Nursing school class in Mary Kirkland Hall shortly after the building’s 1925 completion, with funding provided by the Rockefeller Foundation.

In 1912 Flexner moved to the GEB to serve as secretary under Buttrick, who had been named president. By 1917 the GEB had committed $50 million to improving medical schools, especially in the South. Together, Flexner, Buttrick and Kirkland envisioned a new Vanderbilt Medical School with a research-oriented faculty attuned to meeting the special needs of the mostly poor, mostly rural South. In 1919 Kirkland secured $4 million to build the new facility–the GEB’s largest grant to a university up to that time.
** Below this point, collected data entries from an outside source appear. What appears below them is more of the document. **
Gut microbiome atlas model msp_0640: Carbon fixation in photosynthetic organisms
Organism: unclassified Oscillibacter (metagenomic species pangenome msp_0640)
3 reactions.
The model file names no subsystems; reactions are grouped by the subsystem or pathway that their identifiers have in BiGG, VMH, KEGG or MetaCyc.

- Phosphate + H+ + D-fructose-6-phosphate → H2O + Acetylphosphate + D-Erythrose4-phosphate in the cytosol. D-Fructose-6-phosphate D-erythrose-4-phosphate-lyase (EC 4.1.2.9, 4.1.2.22), no gene assigned.
- D-fructose-6-phosphate + Glyceraldehyde3-phosphate ⇌ D-Xylulose5-phosphate + D-Erythrose4-phosphate in the cytosol. D-Fructose 6-phosphate:D-glyceraldehyde-3-phosphate glycolaldehyde (EC 2.2.1.1), no gene assigned.
- Sedoheptulose 1,7-bisphosphate ⇌ Glycerone-phosphate + D-Erythrose4-phosphate in the cytosol. Sedoheptulose 1,7-bisphosphate D-glyceraldehyde-3-phosphate-lyase (EC 4.1.2.13), no gene assigned.
Organism: Cenchrus purpureus
Source: MapMan bin assignment (PLAZA 5.0)

Genes assigned to this bin (2):
- GWHGAORA031185
- GWHGAORA045250

MapMan bin: Cell cycle organisation > cytokinesis > preprophase microtubule organization > microtubule-associated protein (MOR1)
Identifier: 13.4.1.1
Parent terms: is a Cell cycle organisation > cytokinesis > preprophase microtubule organization
# Protein biosynthesis > ribosome biogenesis > small ribosomal subunit (SSU) > SSU proteome > component RPS26

Organism: Setaria italica
Source: MapMan bin assignment (PLAZA 5.0)

Genes assigned to this bin (2):
- Seita.9G038300
- Seita.3G205000

Identifier: 17.1.3.1.27
Parent terms: is a Protein biosynthesis > ribosome biogenesis > small ribosomal subunit (SSU) > SSU proteome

In just 10 years the GEB would invest another $10 million in the medical school.

In 1913 John D. Rockefeller Sr. created the Rockefeller Foundation with a mission to “promote the well-being of mankind throughout the world.” His son, John D. Rockefeller Jr., was one of the original leaders of the foundation.

One of the foundation’s lasting legacies was the funding it provided to the Vanderbilt School of Nursing. The school was created in 1908 but was not considered a part of Vanderbilt’s overall educational mission. At that time–especially in the South–nursing sometimes meant little more than housekeeping and was not a career of choice for prominent young women.

By 1925 Canby Robinson, dean of the medical school, envisioned a much-improved nursing school to complement the new medical school. He turned to the Rockefeller Foundation, which gave two grants–one to upgrade the existing school and one (shared with Peabody College) for a joint public health nursing program. The foundation made other significant contributions to the School of Nursing in 1930 and 1937.

Individually, the Rockefellers have also been more than generous when it comes to Vanderbilt. Today’s Divinity School benefited greatly from a gift John D. Jr. made to the School of Religion in 1925. Winthrop Rockefeller bequeathed $500,000 to Vanderbilt upon his death. And countless other gifts have impacted the university. From research advances to scholarship support to the physical beauty of the campus, Vanderbilt is much indebted to the Rockefeller family.

John D. Rockefeller Sr. is credited with helping to shape philanthropy in America as we know it today. His systematic approach of identifying targets through various foundations has had a major effect on medicine, education and scientific research. During his lifetime it is estimated that he gave away $550 million. So while Vanderbilt owes its origins and its name to the Commodore, it certainly owes a much larger debt to a man whose statue or portrait is nowhere to be found.